Start of Available data

Glycine cleavage system (module M00621, complete in this genome):
(1) Glycine + Lipoylprotein <=> [Protein]-S8-aminomethyldihydrolipoyllysine + CO2 (R03425, EC 1.4.4.2). Catalysed by glycine cleavage system P protein (glycine dehydrogenase): BSQ33_16515.
(2) [Protein]-S8-aminomethyldihydrolipoyllysine + Tetrahydrofolate <=> Dihydrolipoylprotein + 5,10-Methylenetetrahydrofolate + Ammonia (R04125, EC 2.1.2.10). Catalysed by glycine cleavage system T protein (aminomethyltransferase): gcvT (BSQ33_16530).
(3) Dihydrolipoylprotein => Lipoylprotein. Dihydrolipoylprotein + NAD+ <=> Lipoylprotein + NADH + H+ (R03815, EC 1.8.1.4). Catalysed by dihydrolipoyl dehydrogenase: BSQ33_11580.
(4) From the substrate of step 2: Glycine + Tetrahydrofolate => Ammonia + 5,10-Methylenetetrahydrofolate. Glycine + Tetrahydrofolate + NAD+ <=> 5,10-Methylenetetrahydrofolate + Ammonia + CO2 + NADH + H+ (R01221, EC 1.4.1.27). Catalysed by glycine cleavage system P protein (glycine dehydrogenase): BSQ33_16515; dihydrolipoyl dehydrogenase: BSQ33_11580; glycine cleavage system T protein (aminomethyltransferase): gcvT; glycine cleavage system H protein: BSQ33_16520.

Further reactions:
Glycine <=> L-2-Amino-3-oxobutanoic acid. Acetyl-CoA + Glycine <=> CoA + L-2-Amino-3-oxobutanoic acid (R00371, EC 2.3.1.29). Catalysed by glycine C-acetyltransferase: BSQ33_16925.
Glycine <=> Glyoxylate. Glycine + 2-Oxoglutarate <=> Glyoxylate + L-Glutamate (R00372, EC 2.6.1.44). Catalysed by alanine-glyoxylate transaminase / serine-glyoxylate transaminase / serine-pyruvate transaminase: BSQ33_06800.
L-Threonine => 2-Oxobutanoate. L-Threonine <=> 2-Oxobutanoate + Ammonia (R00996, EC 4.3.1.19). Catalysed by threonine dehydratase: BSQ33_09055.
L-Threonine => L-2-Amino-3-oxobutanoic acid. L-Threonine + NAD+ <=> L-2-Amino-3-oxobutanoic acid + NADH + H+ (R01465, EC 1.1.1.103). Catalysed by threonine 3-dehydrogenase: BSQ33_16930.
L-Serine <=> Hydroxypyruvate. L-Serine + Pyruvate <=> Hydroxypyruvate + L-Alanine (R00585, EC 2.6.1.51). Catalysed by alanine-glyoxylate transaminase / serine-glyoxylate transaminase / serine-pyruvate transaminase: BSQ33_06800.
L-Serine <=> Glycine. L-Serine + Glyoxylate <=> Hydroxypyruvate + Glycine (R00588, EC 2.6.1.45). Catalysed by alanine-glyoxylate transaminase / serine-glyoxylate transaminase / serine-pyruvate transaminase: BSQ33_06800.
L-Serine <=> D-Serine (R00589, EC 5.1.1.10). Catalysed by amino-acid racemase: BSQ33_20190.
D-Serine <=> Pyruvate. D-Serine <=> Pyruvate + Ammonia (R00221, EC 4.3.1.18). Catalysed by D-serine dehydratase: BSQ33_03750.
L-Serine => Phosphatidylserine. CDP-diacylglycerol + L-Serine <=> CMP + Phosphatidylserine (R01800, EC 2.7.8.8). Catalysed by CDP-diacylglycerol---serine O-phosphatidyltransferase: pssA (BSQ33_07335).
L-Serine => L-Tryptophan. L-Serine + Indoleglycerol phosphate <=> L-Tryptophan + D-Glyceraldehyde 3-phosphate + H2O (R02722, EC 4.2.1.20). Catalysed by tryptophan synthase alpha chain: BSQ33_15755; tryptophan synthase beta chain: BSQ33_15760.
D-Glycerate <=> Hydroxypyruvate. D-Glycerate + NAD+ <=> Hydroxypyruvate + NADH + H+ (R01388, EC 1.1.1.29). Catalysed by glycerate dehydrogenase: BSQ33_11045.
D-Glycerate => 2-Phospho-D-glycerate. D-Glycerate + ATP <=> 2-Phospho-D-glycerate + ADP (R08572, EC 2.7.1.165). Catalysed by glycerate 2-kinase: BSQ33_18060.
2-Phospho-D-glycerate <=> 3-Phospho-D-glycerate (R01518, EC 5.4.2.12). Catalysed by 2,3-bisphosphoglycerate-independent phosphoglycerate mutase: BSQ33_07215.
PSME_00012171, PSME_00012172, PSME_00012227, PSME_00012252, PSME_00012333, PSME_00012349, PSME_00012404, PSME_00012450, PSME_00012472, PSME_00012554, PSME_00012555, PSME_00012576, PSME_00012623, PSME_00012724, PSME_00012768, PSME_00012770, PSME_00012833, PSME_00012940, PSME_00012949, PSME_00012956, PSME_00013008, PSME_00013020, PSME_00013165, PSME_00013183, PSME_00013206,
PSME_00013377, PSME_00013390, PSME_00013415, PSME_00013552, PSME_00013695, PSME_00013781, PSME_00013801, PSME_00013871, PSME_00013881, PSME_00013989, PSME_00014161, PSME_00014163, PSME_00014272, PSME_00014419, PSME_00014634, PSME_00014738, PSME_00014865, PSME_00014939, PSME_00014940, PSME_00015020, PSME_00015066, PSME_00015236, PSME_00015332, PSME_00015368, PSME_00015503,
PSME_00015517, PSME_00015567, PSME_00015694, PSME_00015736, PSME_00015744, PSME_00015763, PSME_00015773, PSME_00015829, PSME_00015924, PSME_00015965, PSME_00016130, PSME_00016287, PSME_00016346, PSME_00016619, PSME_00016714, PSME_00016976, PSME_00017062, PSME_00017094, PSME_00017121, PSME_00017262, PSME_00017345, PSME_00017346, PSME_00017363, PSME_00017373, PSME_00017408,
PSME_00017410, PSME_00017420, PSME_00017453, PSME_00017458, PSME_00017461, PSME_00017528, PSME_00017733, PSME_00017797, PSME_00017827, PSME_00017875, PSME_00017879, PSME_00017970, PSME_00017988, PSME_00018306, PSME_00018330, PSME_00018390, PSME_00018512, PSME_00018513, PSME_00018554, PSME_00018566, PSME_00018571, PSME_00018644, PSME_00018676, PSME_00018762, PSME_00018861,
PSME_00018895, PSME_00018902, PSME_00019018, PSME_00019063, PSME_00019086, PSME_00019211, PSME_00019387, PSME_00019455, PSME_00019456, PSME_00019524, PSME_00019529, PSME_00019561, PSME_00019614, PSME_00019816, PSME_00019918, PSME_00019944, PSME_00019974, PSME_00019993, PSME_00020127, PSME_00020186, PSME_00020553, PSME_00020652, PSME_00020663, PSME_00020710, PSME_00020738,
PSME_00020743, PSME_00020825, PSME_00020889, PSME_00020922, PSME_00020958, PSME_00020987, PSME_00021029, PSME_00021110, PSME_00021111, PSME_00021115, PSME_00021127, PSME_00021149, PSME_00021158, PSME_00021217, PSME_00021259, PSME_00021415, PSME_00021471, PSME_00021560, PSME_00021561, PSME_00021584, PSME_00021649, PSME_00021682, PSME_00021723, PSME_00021875, PSME_00021937,
PSME_00022065, PSME_00022108, PSME_00022168, PSME_00022209, PSME_00022210, PSME_00022230, PSME_00022231, PSME_00022234, PSME_00022255, PSME_00022256, PSME_00022322, PSME_00022363, PSME_00022385, PSME_00022412, PSME_00022444, PSME_00022669, PSME_00022703, PSME_00022737, PSME_00022917, PSME_00022952, PSME_00023079, PSME_00023155, PSME_00023279, PSME_00023299, PSME_00023328,
PSME_00023406, PSME_00023610, PSME_00023724, PSME_00023777, PSME_00023824, PSME_00024084, PSME_00024178, PSME_00024322, PSME_00024387, PSME_00024591, PSME_00024593, PSME_00024609, PSME_00024657, PSME_00024665, PSME_00024681, PSME_00024718, PSME_00024729, PSME_00024883, PSME_00024902, PSME_00024904, PSME_00024966, PSME_00025172, PSME_00025199, PSME_00025220, PSME_00025228,
PSME_00025308, PSME_00025309, PSME_00025415, PSME_00025430, PSME_00025437, PSME_00025459, PSME_00025467, PSME_00025532, PSME_00025589, PSME_00025603, PSME_00025643, PSME_00025745, PSME_00025867, PSME_00025871, PSME_00025987, PSME_00026005, PSME_00026018, PSME_00026431, PSME_00026562, PSME_00026669, PSME_00026708, PSME_00026712, PSME_00026787, PSME_00026839, PSME_00026854,
PSME_00026864, PSME_00026865, PSME_00026872, PSME_00026897, PSME_00026993, PSME_00027123, PSME_00027270, PSME_00027271, PSME_00027319, PSME_00027365, PSME_00027475, PSME_00027492, PSME_00027552, PSME_00027661, PSME_00027785, PSME_00027851, PSME_00027859, PSME_00027931, PSME_00028024, PSME_00028076, PSME_00028151, PSME_00028451, PSME_00028559, PSME_00028620, PSME_00028662,
PSME_00028691, PSME_00028718, PSME_00029086, PSME_00029092, PSME_00029124, PSME_00029185, PSME_00029304, PSME_00029352, PSME_00029420, PSME_00029428, PSME_00029549, PSME_00029665, PSME_00029774, PSME_00029791, PSME_00029880, PSME_00030025, PSME_00030189, PSME_00030235, PSME_00030318, PSME_00030473, PSME_00030595, PSME_00030603, PSME_00030641, PSME_00030742, PSME_00030954,
PSME_00031249, PSME_00031339, PSME_00031361, PSME_00031457, PSME_00031613, PSME_00031670, PSME_00031678, PSME_00031686, PSME_00031781, PSME_00031976, PSME_00032048, PSME_00032082, PSME_00032095, PSME_00032138, PSME_00032627, PSME_00032692, PSME_00032760, PSME_00032773, PSME_00032895, PSME_00033041, PSME_00033199, PSME_00033218, PSME_00033294, PSME_00033422, PSME_00033673,
PSME_00033740, PSME_00033771, PSME_00033809, PSME_00033857, PSME_00033884, PSME_00033941, PSME_00033942, PSME_00034013, PSME_00034026, PSME_00034045, PSME_00034118, PSME_00034176, PSME_00034260, PSME_00034272, PSME_00034281, PSME_00034299, PSME_00034316, PSME_00034358, PSME_00034853, PSME_00034886, PSME_00034943, PSME_00035078, PSME_00035081, PSME_00035111, PSME_00035112,
PSME_00035255, PSME_00035256, PSME_00035303, PSME_00035309, PSME_00035406, PSME_00035421, PSME_00035429, PSME_00035486, PSME_00035587, PSME_00035635, PSME_00035677, PSME_00035693, PSME_00035709, PSME_00035728, PSME_00035759, PSME_00035996, PSME_00036061, PSME_00036108, PSME_00036256, PSME_00036279, PSME_00036409, PSME_00036464, PSME_00036480, PSME_00036511, PSME_00036684,
PSME_00036688, PSME_00036818, PSME_00036869, PSME_00036873, PSME_00036874, PSME_00036890, PSME_00036908, PSME_00036954, PSME_00036981, PSME_00037048, PSME_00037088, PSME_00037196, PSME_00037233, PSME_00037234, PSME_00037316, PSME_00037353, PSME_00037514, PSME_00037568, PSME_00037624, PSME_00037729, PSME_00037914, PSME_00038011, PSME_00038024, PSME_00038025, PSME_00038153,
Pathway: Pantothenate and CoA biosynthesis - Dyadobacter endophyticus
KEGG pathway dend00770
Organism: Dyadobacter endophyticus (Prokaryotes > Bacteria > Bacteroidota > Dyadobacter)
Only part of this genome's gene assignments is listed here.
Class: Metabolism > Metabolism of cofactors and vitamins

## Pantothenate biosynthesis, valine/L-aspartate => pantothenate (module M00119, partly present)
(1) L-Valine <=> 3-Methyl-2-oxobutanoic acid. Reaction R01214. No gene of this genome is placed on this step.
(2) 3-Methyl-2-oxobutanoic acid => 2-Dehydropantoate. 5,10-Methylenetetrahydrofolate + 3-Methyl-2-oxobutanoic acid + H2O <=> Tetrahydrofolate + 2-Dehydropantoate (R01226, EC 2.1.2.11). Catalysed by 3-methyl-2-oxobutanoate hydroxymethyltransferase: panB (ACN9ML_21850).
(3) 2-Dehydropantoate <=> (R)-Pantoate. Reaction R02472. No gene of this genome is placed on this step.
(4) New starting compound: L-Aspartate => beta-Alanine. L-Aspartate <=> beta-Alanine + CO2 (R00489, EC 4.1.1.11). Catalysed by aspartate 1-decarboxylase: panD (ACN9ML_25920).
(5) (R)-Pantoate + beta-Alanine => Pantothenate. ATP + (R)-Pantoate + beta-Alanine <=> AMP + Diphosphate + Pantothenate (R02473, EC 6.3.2.1). Catalysed by pantoate--beta-alanine ligase: panC (ACN9ML_25930).

## Further reactions
  Pantetheine 4'-phosphate <=> Dephospho-CoA. ATP + Pantetheine 4'-phosphate <=> Diphosphate + Dephospho-CoA (R03035, EC 2.7.7.3). Catalysed by pantetheine-phosphate adenylyltransferase: coaD (ACN9ML_02645).
  Pyruvate => (S)-2-Acetolactate. (S)-2-Acetolactate + CO2 <=> 2 Pyruvate (R00226, EC 2.2.1.6). Catalysed by acetolactate synthase I/III small subunit: ilvN (ACN9ML_21405).
  (S)-2-Acetolactate => (R)-2,3-Dihydroxy-3-methylbutanoate. (R)-2,3-Dihydroxy-3-methylbutanoate + NADP+ <=> (S)-2-Acetolactate + NADPH + H+ (R04439, EC 1.1.1.86). Catalysed by ketol-acid reductoisomerase: ilvC (ACN9ML_21400).
  (R)-2,3-Dihydroxy-3-methylbutanoate => 3-Methyl-2-oxobutanoic acid. (R)-2,3-Dihydroxy-3-methylbutanoate <=> 3-Methyl-2-oxobutanoic acid + H2O (R04441, EC 4.2.1.9). Catalysed by dihydroxy-acid dehydratase: ilvD (ACN9ML_21415).

## Modules complete in this genome
  Valine/isoleucine biosynthesis, pyruvate => valine / 2-oxobutanoate => isoleucine (M00019)
  Coenzyme A biosynthesis, pantothenate => CoA (M00120)
A KEGG organism pathway
Organism: Paraburkholderia fungorum (Prokaryotes > Bacteria > Betaproteobacteria > Paraburkholderia)

Reaction sequence 1:
(1) UDP-N-acetyl-alpha-D-glucosamine => UDP-3-O-(3-hydroxytetradecanoyl)-N-acetylglucosamine. (3R)-3-Hydroxytetradecanoyl-[acyl-carrier protein] + UDP-N-acetyl-alpha-D-glucosamine <=> Acyl-carrier protein + UDP-3-O-(3-hydroxytetradecanoyl)-N-acetylglucosamine (R04567, EC 2.3.1.129). Catalysed by UDP-N-acetylglucosamine acyltransferase: lpxA (OI25_3156), lpxA (OI25_4713).
(2) UDP-3-O-(3-hydroxytetradecanoyl)-N-acetylglucosamine => UDP-3-O-(3-hydroxytetradecanoyl)-D-glucosamine. UDP-3-O-(3-hydroxytetradecanoyl)-N-acetylglucosamine + H2O <=> UDP-3-O-(3-hydroxytetradecanoyl)-D-glucosamine + Acetate (R04587, EC 3.5.1.108). Catalysed by UDP-3-O-[3-hydroxymyristoyl] N-acetylglucosamine deacetylase: lpxC (OI25_1953).
(3) UDP-3-O-(3-hydroxytetradecanoyl)-D-glucosamine => UDP-2,3-bis(3-hydroxytetradecanoyl)glucosamine. UDP-3-O-(3-hydroxytetradecanoyl)-D-glucosamine + (3R)-3-Hydroxytetradecanoyl-[acyl-carrier protein] <=> UDP-2,3-bis(3-hydroxytetradecanoyl)glucosamine + Acyl-carrier protein (R04550, EC 2.3.1.191). Catalysed by UDP-3-O-[3-hydroxymyristoyl] glucosamine N-acyltransferase: lpxD (OI25_3154).
(4) UDP-2,3-bis(3-hydroxytetradecanoyl)glucosamine => Lipid X. UDP-2,3-bis(3-hydroxytetradecanoyl)glucosamine + H2O <=> UMP + Lipid X (R04549, EC 3.6.1.54). Catalysed by UDP-2,3-diacylglucosamine hydrolase: lpxH (OI25_2969).
(5) UDP-2,3-bis(3-hydroxytetradecanoyl)glucosamine + Lipid X => Lipid A disaccharide. UDP-2,3-bis(3-hydroxytetradecanoyl)glucosamine + Lipid X <=> UDP + Lipid A disaccharide (R04606, EC 2.4.1.182). Catalysed by lipid-A-disaccharide synthase: lpxB (OI25_3157).
(6) Lipid A disaccharide => 2,3,2'3'-Tetrakis(3-hydroxytetradecanoyl)-D-glucosaminyl-1,6-beta-D-glucosamine 1,4'-bisphosphate. ATP + Lipid A disaccharide <=> ADP + 2,3,2'3'-Tetrakis(3-hydroxytetradecanoyl)-D-glucosaminyl-1,6-beta-D-glucosamine 1,4'-bisphosphate (R04657, EC 2.7.1.130). Catalysed by tetraacyldisaccharide 4'-kinase: lpxK (OI25_2226).
(7) 2,3,2'3'-Tetrakis(3-hydroxytetradecanoyl)-D-glucosaminyl-1,6-beta-D-glucosamine 1,4'-bisphosphate => 3-Deoxy-D-manno-octulosonyl-lipid IV(A). 2,3,2'3'-Tetrakis(3-hydroxytetradecanoyl)-D-glucosaminyl-1,6-beta-D-glucosamine 1,4'-bisphosphate + CMP-3-deoxy-D-manno-octulosonate <=> 3-Deoxy-D-manno-octulosonyl-lipid IV(A) + CMP (R04658, EC 2.4.99.12). Catalysed by 3-deoxy-D-manno-octulosonic-acid transferase: OI25_792.
(8) 3-Deoxy-D-manno-octulosonyl-lipid IV(A) => KDO2-lipid IVA. 3-Deoxy-D-manno-octulosonyl-lipid IV(A) + CMP-3-deoxy-D-manno-octulosonate <=> KDO2-lipid IVA + CMP (R05074, EC 2.4.99.13). Catalysed by 3-deoxy-D-manno-octulosonic-acid transferase: OI25_792.
(9) KDO2-lipid IVA => Lauroyl-KDO2-lipid IV(A). Dodecanoyl-[acyl-carrier protein] + KDO2-lipid IVA <=> Lauroyl-KDO2-lipid IV(A) + Acyl-carrier protein (R05146, EC 2.3.1.241). Catalysed by Kdo2-lipid IVA lauroyltransferase/acyltransferase: OI25_1345, OI25_3261.
(10) Lauroyl-KDO2-lipid IV(A) => KDO2-lipid A. Reaction R05075. No gene of this genome is placed on this step.

Further reactions:
  Lipid IVB => Deacyl-lipid IVB. Lipid IVB + H2O <=> Deacyl-lipid IVB + (R)-3-Hydroxymyristic acid (R12198, EC 3.1.1.-). Catalysed by lipid A 3-O-deacylase: OI25_1133.
  2,3,2'3'-Tetrakis(3-hydroxytetradecanoyl)-D-glucosaminyl-1,6-beta-D-glucosamine 1,4'-bisphosphate => Deacyl-lipid IVA. 2,3,2'3'-Tetrakis(3-hydroxytetradecanoyl)-D-glucosaminyl-1,6-beta-D-glucosamine 1,4'-bisphosphate + H2O <=> Deacyl-lipid IVA + (R)-3-Hydroxymyristic acid (R12199, EC 3.1.1.-). Catalysed by lipid A 3-O-deacylase: OI25_1133.
  Octadecanoyl-[acyl-carrier protein] + H. pylori KDO2-lipid IVA <=> Stearoyl-KDO2-lipid IVA + Acyl-carrier protein (R12193, EC 2.3.1.-). Catalysed by Kdo2-lipid IVA lauroyltransferase/acyltransferase: OI25_1345, OI25_3261.
  3-Deoxy-D-manno-octulosonyl-lipid IV(A) + CMP-3-deoxy-D-manno-octulosonate <=> Di[3-deoxy-D-manno-octulosonyl]-lipid IV(A) + CMP (R06285, EC 2.4.99.13). Catalysed by 3-deoxy-D-manno-octulosonic-acid transferase: OI25_792.

Other genes on the map:
  waaC (OI25_672): lipopolysaccharide heptosyltransferase I [K02841; EC 2.4.99.23]
  waaC (OI25_794): lipopolysaccharide heptosyltransferase I [K02841; EC 2.4.99.23]
  waaF (OI25_2136): lipopolysaccharide heptosyltransferase II [K02843; EC 2.4.99.24]

Name of this pathway: Lipopolysaccharide biosynthesis - Paraburkholderia fungorum
KEGG pathway bfn00540
Class: Metabolism > Glycan biosynthesis and metabolism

End of Available data

→ Your instructions: Exactly as written, repeat each line from the beginning of the data above to the line containing "(2) [Protein]-S8-aminomethyldihydrolipoyllysine +", inclusive.

→ Result for this task:
Glycine cleavage system (module M00621, complete in this genome):
(1) Glycine + Lipoylprotein <=> [Protein]-S8-aminomethyldihydrolipoyllysine + CO2 (R03425, EC 1.4.4.2). Catalysed by glycine cleavage system P protein (glycine dehydrogenase): BSQ33_16515.
(2) [Protein]-S8-aminomethyldihydrolipoyllysine + Tetrahydrofolate <=> Dihydrolipoylprotein + 5,10-Methylenetetrahydrofolate + Ammonia (R04125, EC 2.1.2.10). Catalysed by glycine cleavage system T protein (aminomethyltransferase): gcvT (BSQ33_16530).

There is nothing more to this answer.